MATERIAL FOR THE TASK section start

Citrate cycle (TCA cycle) - Staphylococcus aureus CA-347 (MRSA)
KEGG pathway sauc00020
Organism: Staphylococcus aureus CA-347 (MRSA) (Prokaryotes > Bacteria > Bacilli > Staphylococcus)
Class: Metabolism > Carbohydrate metabolism

The citrate cycle (TCA cycle, Krebs cycle) is an important aerobic pathway for the final steps of the oxidation of carbohydrates and fatty acids. The cycle starts with acetyl-CoA, the activated form of acetate, derived from glycolysis and pyruvate oxidation for carbohydrates and from beta oxidation of fatty acids. The two-carbon acetyl group in acetyl-CoA is transferred to the four-carbon compound of oxaloacetate to form the six-carbon compound of citrate. In a series of reactions two carbons in citrate are oxidized to CO2 and the reaction pathway supplies NADH for use in the oxidative phosphorylation and other metabolic processes. The pathway also supplies important precursor metabolites including 2-oxoglutarate. At the end of the cycle the remaining four-carbon part is transformed back to oxaloacetate. According to the genome sequence data, many organisms seem to lack genes for the full cycle, but contain genes for specific segments.

## Citrate cycle (TCA cycle, Krebs cycle) (module M00009, complete in this genome)
1. Acetyl-CoA + Oxaloacetate <=> Citrate. Citrate + CoA <=> Acetyl-CoA + H2O + Oxaloacetate (R00351, EC 2.3.3.5). Catalysed by 2-methylcitrate synthase: citZ (CA347_1687).
2. Citrate <=> Isocitrate. Citrate <=> cis-Aconitate + H2O (R01325, EC 4.2.1.3). Catalysed by aconitate hydratase A / 2-methylisocitrate dehydratase: acnA (CA347_1288). Then: Isocitrate <=> cis-Aconitate + H2O (R01900, EC 4.2.1.3). Catalysed by aconitate hydratase A / 2-methylisocitrate dehydratase: acnA. Alternatively: Citrate <=> Isocitrate (R01324, EC 4.2.1.3). Catalysed by aconitate hydratase A / 2-methylisocitrate dehydratase: acnA.
3. Isocitrate => 2-Oxoglutarate. Isocitrate + NADP+ <=> Oxalosuccinate + NADPH + H+ (R01899, EC 1.1.1.42). Catalysed by isocitrate dehydrogenase: icd (CA347_1686). Then: Oxalosuccinate <=> 2-Oxoglutarate + CO2 (R00268, EC 1.1.1.42). Catalysed by isocitrate dehydrogenase: icd. Alternatively: Isocitrate + NADP+ <=> 2-Oxoglutarate + CO2 + NADPH + H+ (R00267, EC 1.1.1.42). Catalysed by isocitrate dehydrogenase: icd.
4. 2-Oxoglutarate + Enzyme N6-(lipoyl)lysine => [Dihydrolipoyllysine-residue succinyltransferase] S-succinyldihydrolipoyllysine. 2-Oxoglutarate + Thiamin diphosphate <=> 3-Carboxy-1-hydroxypropyl-ThPP + CO2 (R00621, EC 1.2.4.2). Catalysed by 2-oxoglutarate dehydrogenase E1 component: sucA (CA347_1352). Then: 3-Carboxy-1-hydroxypropyl-ThPP + Enzyme N6-(lipoyl)lysine <=> [Dihydrolipoyllysine-residue succinyltransferase] S-succinyldihydrolipoyllysine + Thiamin diphosphate (R03316, EC 1.2.4.2). Catalysed by 2-oxoglutarate dehydrogenase E1 component: sucA. Alternatively: 2-Oxoglutarate + Enzyme N6-(lipoyl)lysine <=> [Dihydrolipoyllysine-residue succinyltransferase] S-succinyldihydrolipoyllysine + CO2 (R01700, EC 1.2.4.2). Catalysed by 2-oxoglutarate dehydrogenase E1 component: sucA.
5. [Dihydrolipoyllysine-residue succinyltransferase] S-succinyldihydrolipoyllysine <=> Succinyl-CoA + Enzyme N6-(dihydrolipoyl)lysine. Succinyl-CoA + Enzyme N6-(dihydrolipoyl)lysine <=> CoA + [Dihydrolipoyllysine-residue succinyltransferase] S-succinyldihydrolipoyllysine (R02570, EC 2.3.1.61). Catalysed by 2-oxoglutarate dehydrogenase E2 component (dihydrolipoamide succinyltransferase): sucB (CA347_1351).
6. Enzyme N6-(dihydrolipoyl)lysine <=> Enzyme N6-(lipoyl)lysine. Enzyme N6-(dihydrolipoyl)lysine + NAD+ <=> Enzyme N6-(lipoyl)lysine + NADH + H+ (R07618, EC 1.8.1.4). Catalysed by dihydrolipoyl dehydrogenase: lpdA (CA347_1011), lpdA (CA347_1516).
- Alternative to steps 4-5: 2-Oxoglutarate <=> Succinyl-CoA. 2 Reduced ferredoxin + Succinyl-CoA + CO2 + 2 H+ <=> 2 Oxidized ferredoxin + 2-Oxoglutarate + CoA (R01197, EC 1.2.7.11, 1.2.7.3). Catalysed by 2-oxoglutarate/2-oxoacid ferredoxin oxidoreductase subunit alpha: CA347_1207; 2-oxoglutarate/2-oxoacid ferredoxin oxidoreductase subunit beta: CA347_1208.
7. Succinyl-CoA <=> Succinate. ATP + Succinate + CoA <=> ADP + Orthophosphate + Succinyl-CoA (R00405, EC 6.2.1.5). Catalysed by succinyl-CoA synthetase alpha subunit: sucD (CA347_1163); succinyl-CoA synthetase beta subunit: sucC (CA347_1162).
8. Succinate <=> Fumarate. Quinone + Succinate <=> Hydroquinone + Fumarate (R02164, EC 1.3.5.1). Catalysed by succinate dehydrogenase flavoprotein subunit: sdhA (CA347_1064); succinate dehydrogenase iron-sulfur subunit: CA347_1065; succinate dehydrogenase cytochrome b subunit: sdhC (CA347_1063).
9. Fumarate <=> (S)-Malate. (S)-Malate <=> Fumarate + H2O (R01082, EC 4.2.1.2). Catalysed by fumarate hydratase, class II: fumC (CA347_1839).
10. (S)-Malate => Oxaloacetate. (S)-Malate + Quinone <=> Oxaloacetate + Hydroquinone (R00361, EC 1.1.5.4). Catalysed by malate dehydrogenase (quinone): mqo (CA347_2447), mqo (CA347_2683).

## Pyruvate oxidation, pyruvate => acetyl-CoA (module M00307, complete in this genome)
1. Pyruvate + Thiamin diphosphate => 2-(alpha-Hydroxyethyl)thiamine diphosphate. Pyruvate + Thiamin diphosphate <=> 2-(alpha-Hydroxyethyl)thiamine diphosphate + CO2 (R00014, EC 1.2.4.1). Catalysed by pyruvate dehydrogenase E1 component subunit alpha: pdhA (CA347_1008); pyruvate dehydrogenase E1 component subunit beta: pdhB (CA347_1009).
2. 2-(alpha-Hydroxyethyl)thiamine diphosphate + Enzyme N6-(lipoyl)lysine <=> [Dihydrolipoyllysine-residue acetyltransferase] S-acetyldihydrolipoyllysine + Thiamin diphosphate (R03270, EC 1.2.4.1). Catalysed by pyruvate dehydrogenase E1 component subunit alpha: pdhA; pyruvate dehydrogenase E1 component subunit beta: pdhB.
3. [Dihydrolipoyllysine-residue acetyltransferase] S-acetyldihydrolipoyllysine <=> Acetyl-CoA + Enzyme N6-(dihydrolipoyl)lysine. Acetyl-CoA + Enzyme N6-(dihydrolipoyl)lysine <=> CoA + [Dihydrolipoyllysine-residue acetyltransferase] S-acetyldihydrolipoyllysine (R02569, EC 2.3.1.12). Catalysed by pyruvate dehydrogenase E2 component (dihydrolipoyllysine-residue acetyltransferase): pdhC (CA347_1010).
- Alternative to steps 1-3: Pyruvate => Acetyl-CoA. Pyruvate + CoA + NAD+ <=> Acetyl-CoA + CO2 + NADH + H+ (R00209, EC 1.2.1.104). Catalysed by pyruvate dehydrogenase E1 component subunit alpha: pdhA; pyruvate dehydrogenase E1 component subunit beta: pdhB; dihydrolipoyl dehydrogenase: lpdA; pyruvate dehydrogenase E2 component (dihydrolipoyllysine-residue acetyltransferase): pdhC. Alternatively: 2 Reduced ferredoxin + Acetyl-CoA + CO2 + 2 H+ <=> 2 Oxidized ferredoxin + Pyruvate + CoA (R01196, EC 1.2.7.11). Catalysed by 2-oxoglutarate/2-oxoacid ferredoxin oxidoreductase subunit alpha: CA347_1207; 2-oxoglutarate/2-oxoacid ferredoxin oxidoreductase subunit beta: CA347_1208.
4. Enzyme N6-(dihydrolipoyl)lysine <=> Enzyme N6-(lipoyl)lysine. Reaction R07618 (lpdA), as in step 6 of module M00009.

## Further reactions
- Oxaloacetate => Phosphoenolpyruvate. ATP + Oxaloacetate <=> ADP + Phosphoenolpyruvate + CO2 (R00341, EC 4.1.1.49). Catalysed by phosphoenolpyruvate carboxykinase (ATP): pckA (CA347_1779).
- Pyruvate => Oxaloacetate. ATP + Pyruvate + HCO3- <=> ADP + Orthophosphate + Oxaloacetate (R00344, EC 6.4.1.1). Catalysed by pyruvate carboxylase: pyc (CA347_1029).

## Modules complete in this genome
- Citrate cycle, first carbon oxidation, oxaloacetate => 2-oxoglutarate (M00010)
- Citrate cycle, second carbon oxidation, 2-oxoglutarate => oxaloacetate (M00011)
- Gluconeogenesis, oxaloacetate => fructose-6P (M00003)
- Citrate cycle (TCA cycle, Krebs cycle) (M00009)
- Pyruvate oxidation, pyruvate => acetyl-CoA (M00307)
Cobalamin biosynthesis, anaerobic, uroporphyrinogen III => sirohydrochlorin => cobyrinate a,c-diamide (module M00924, partly present)
1. Uroporphyrinogen III => Precorrin 2. Reaction R03194 (sumT), as in step 6 of module M00846.
2. Precorrin 2 => Sirohydrochlorin. Reaction R03947 (sirC), as in step 7 of module M00846.
3. Sirohydrochlorin => Cobalt-sirohydrochlorin. Reaction R05807. No gene of this genome is placed on this step.
4. Cobalt-sirohydrochlorin => Cobalt-factor III. Cobalt-sirohydrochlorin + S-Adenosyl-L-methionine <=> Cobalt-factor III + S-Adenosyl-L-homocysteine (R05808, EC 2.1.1.151). Catalysed by precorrin-2/cobalt-factor-2 C20-methyltransferase: cbiL (NMY3_00416).
5. Cobalt-factor III => Cobalt-precorrin 4. S-Adenosyl-L-methionine + Cobalt-factor III + Reduced acceptor <=> S-Adenosyl-L-homocysteine + Cobalt-precorrin 4 + Acceptor (R11580, EC 2.1.1.272). Catalysed by precorrin-3B C17-methyltransferase / cobalt-factor III methyltransferase: cbiH (NMY3_03531).
6. Cobalt-precorrin 4 => Cobalt-precorrin 5A. Cobalt-precorrin 4 + S-Adenosyl-L-methionine <=> Cobalt-precorrin 5A + S-Adenosyl-L-homocysteine (R05810, EC 2.1.1.271). Catalysed by precorrin-4/cobalt-precorrin-4 C11-methyltransferase: cbiF (NMY3_00417).
7. Cobalt-precorrin 5A => Cobalt-precorrin 5B. Cobalt-precorrin 5A + H2O <=> Cobalt-precorrin 5B + Acetaldehyde (R07772, EC 3.7.1.12). Catalysed by cobalt-precorrin 5A hydrolase: NMY3_01892.
8. Cobalt-precorrin 5B => Cobalt-precorrin 6. Cobalt-precorrin 5B + S-Adenosyl-L-methionine <=> Cobalt-precorrin 6 + S-Adenosyl-L-homocysteine (R07773, EC 2.1.1.195). Catalysed by cobalt-precorrin-5B (C1)-methyltransferase: NMY3_01891.
9. Cobalt-precorrin 6 => Cobalt-dihydro-precorrin 6. Reaction R05812. No gene of this genome is placed on this step.
10. Cobalt-dihydro-precorrin 6 => Cobalt-precorrin 7. Cobalt-dihydro-precorrin 6 + S-Adenosyl-L-methionine <=> Cobalt-precorrin 7 + S-Adenosyl-L-homocysteine + CO2 (R07774, EC 2.1.1.196). Catalysed by cobalt-precorrin-6B (C15)-methyltransferase: cbiT (NMY3_00415).
11. Cobalt-precorrin 7 => Cobalt-precorrin 8. Cobalt-precorrin 7 + S-Adenosyl-L-methionine <=> Cobalt-precorrin 8 + S-Adenosyl-L-homocysteine (R07775, EC 2.1.1.289). Catalysed by cobalt-precorrin-7 (C5)-methyltransferase: NMY3_00628.
12. Cobalt-precorrin 8 <=> Cobyrinate (R05814, EC 5.4.99.60). Catalysed by precorrin-8X/cobalt-precorrin-8 methylmutase: cobH (NMY3_01894).
13. Cobyrinate => Cob(II)yrinate a,c diamide. Cobyrinate + 2 L-Glutamine + 2 ATP + 2 H2O <=> Cob(II)yrinate a,c diamide + 2 L-Glutamate + 2 ADP + 2 Orthophosphate (R05815, EC 6.3.5.11). Catalysed by cobyrinic acid a,c-diamide synthase: cobB_1 (NMY3_01895).
One subsystem of GEM_coregene_L_vaginalis_in_MRS (Wannesvb/2025_GEMS_syncom_vagina), a genome-scale metabolic model of Limosilactobacillus vaginalis: 6 reactions and 7 genes.
The model file names no subsystems; reactions are grouped by the subsystem or pathway that their identifiers have in BiGG, VMH, KEGG or MetaCyc.

- Cys Gly + H2O => L-Cysteine + Glycine in the cytosol. Alanyl aminopeptidase (cys-gly) (EC 3.4.11.1, 3.4.11.2, 3.4.11.23, 3.4.13.-, 3.4.13.18), encoded by GCF_027156125_1_ASM2715612v1_protein_faa_WP_251951076_1 or GCF_027156685_1_ASM2715668v1_protein_faa_WP_003717323_1 or GCF_904382385_1_Chicken_18_mag_89_protein_faa_WP_003716745_1.
- L-Cysteine + H2O => Hydrogen sulfide + Ammonium + Pyruvate in the cytosol. Cysteine Desulfhydrase (EC 4.4.1.1, 4.4.1.28, 4.4.1.8), encoded by GCF_027156545_1_ASM2715654v1_protein_faa_WP_003717790_1 or GCF_944325995_1_BRZ_HP_bin55_protein_faa_WP_003716341_1.
- 2-Oxoglutarate + L-Cysteine => L-Glutamate + Mercaptopyruvate in the cytosol. Cysteine transaminase (EC 2.6.1.1, 2.6.1.3), encoded by GCF_027156665_1_ASM2715666v1_protein_faa_WP_124031618_1.
- Acetyl-CoA + L-Serine <=> O-Acetyl-L-serine + Coenzyme A in the cytosol. Serine O-acetyltransferase (EC 2.3.1.30), no gene assigned.
- O-Acetyl-L-serine + Thiosulfate => Acetate + S-Sulfo-L-cysteine in the cytosol. O-acetyl-L-serine sulfhydrylase (EC 2.5.1.47), encoded by GCF_905371805_1_SRR9217392_mag_bin_4_protein_faa_WP_278558645_1.
- 2 Reduced glutathione + S-Sulfo-L-cysteine => L-Cysteine + Oxidized glutathione + H+ + Sulfite in the cytosol. S-sulfo-L-cysteine sulfite lyase, no gene assigned.

Genes: GCF_027156125_1_ASM2715612v1_protein_faa_WP_251951076_1, GCF_027156685_1_ASM2715668v1_protein_faa_WP_003717323_1, GCF_904382385_1_Chicken_18_mag_89_protein_faa_WP_003716745_1, GCF_027156545_1_ASM2715654v1_protein_faa_WP_003717790_1, GCF_944325995_1_BRZ_HP_bin55_protein_faa_WP_003716341_1, GCF_027156665_1_ASM2715666v1_protein_faa_WP_124031618_1, GCF_905371805_1_SRR9217392_mag_bin_4_protein_faa_WP_278558645_1

Subsystem: Cysteine Metabolism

MATERIAL FOR THE TASK section end

WORK INSTRUCTION
Take the lines above from the one containing "3. Sirohydrochlorin =>" down to the one containing "11. Cobalt-precorrin 7", and transcribe them exactly, both ends included.

YOUR RESPONSE
3. Sirohydrochlorin => Cobalt-sirohydrochlorin. Reaction R05807. No gene of this genome is placed on this step.
4. Cobalt-sirohydrochlorin => Cobalt-factor III. Cobalt-sirohydrochlorin + S-Adenosyl-L-methionine <=> Cobalt-factor III + S-Adenosyl-L-homocysteine (R05808, EC 2.1.1.151). Catalysed by precorrin-2/cobalt-factor-2 C20-methyltransferase: cbiL (NMY3_00416).
5. Cobalt-factor III => Cobalt-precorrin 4. S-Adenosyl-L-methionine + Cobalt-factor III + Reduced acceptor <=> S-Adenosyl-L-homocysteine + Cobalt-precorrin 4 + Acceptor (R11580, EC 2.1.1.272). Catalysed by precorrin-3B C17-methyltransferase / cobalt-factor III methyltransferase: cbiH (NMY3_03531).
6. Cobalt-precorrin 4 => Cobalt-precorrin 5A. Cobalt-precorrin 4 + S-Adenosyl-L-methionine <=> Cobalt-precorrin 5A + S-Adenosyl-L-homocysteine (R05810, EC 2.1.1.271). Catalysed by precorrin-4/cobalt-precorrin-4 C11-methyltransferase: cbiF (NMY3_00417).
7. Cobalt-precorrin 5A => Cobalt-precorrin 5B. Cobalt-precorrin 5A + H2O <=> Cobalt-precorrin 5B + Acetaldehyde (R07772, EC 3.7.1.12). Catalysed by cobalt-precorrin 5A hydrolase: NMY3_01892.
8. Cobalt-precorrin 5B => Cobalt-precorrin 6. Cobalt-precorrin 5B + S-Adenosyl-L-methionine <=> Cobalt-precorrin 6 + S-Adenosyl-L-homocysteine (R07773, EC 2.1.1.195). Catalysed by cobalt-precorrin-5B (C1)-methyltransferase: NMY3_01891.
9. Cobalt-precorrin 6 => Cobalt-dihydro-precorrin 6. Reaction R05812. No gene of this genome is placed on this step.
10. Cobalt-dihydro-precorrin 6 => Cobalt-precorrin 7. Cobalt-dihydro-precorrin 6 + S-Adenosyl-L-methionine <=> Cobalt-precorrin 7 + S-Adenosyl-L-homocysteine + CO2 (R07774, EC 2.1.1.196). Catalysed by cobalt-precorrin-6B (C15)-methyltransferase: cbiT (NMY3_00415).
11. Cobalt-precorrin 7 => Cobalt-precorrin 8. Cobalt-precorrin 7 + S-Adenosyl-L-methionine <=> Cobalt-precorrin 8 + S-Adenosyl-L-homocysteine (R07775, EC 2.1.1.289). Catalysed by cobalt-precorrin-7 (C5)-methyltransferase: NMY3_00628.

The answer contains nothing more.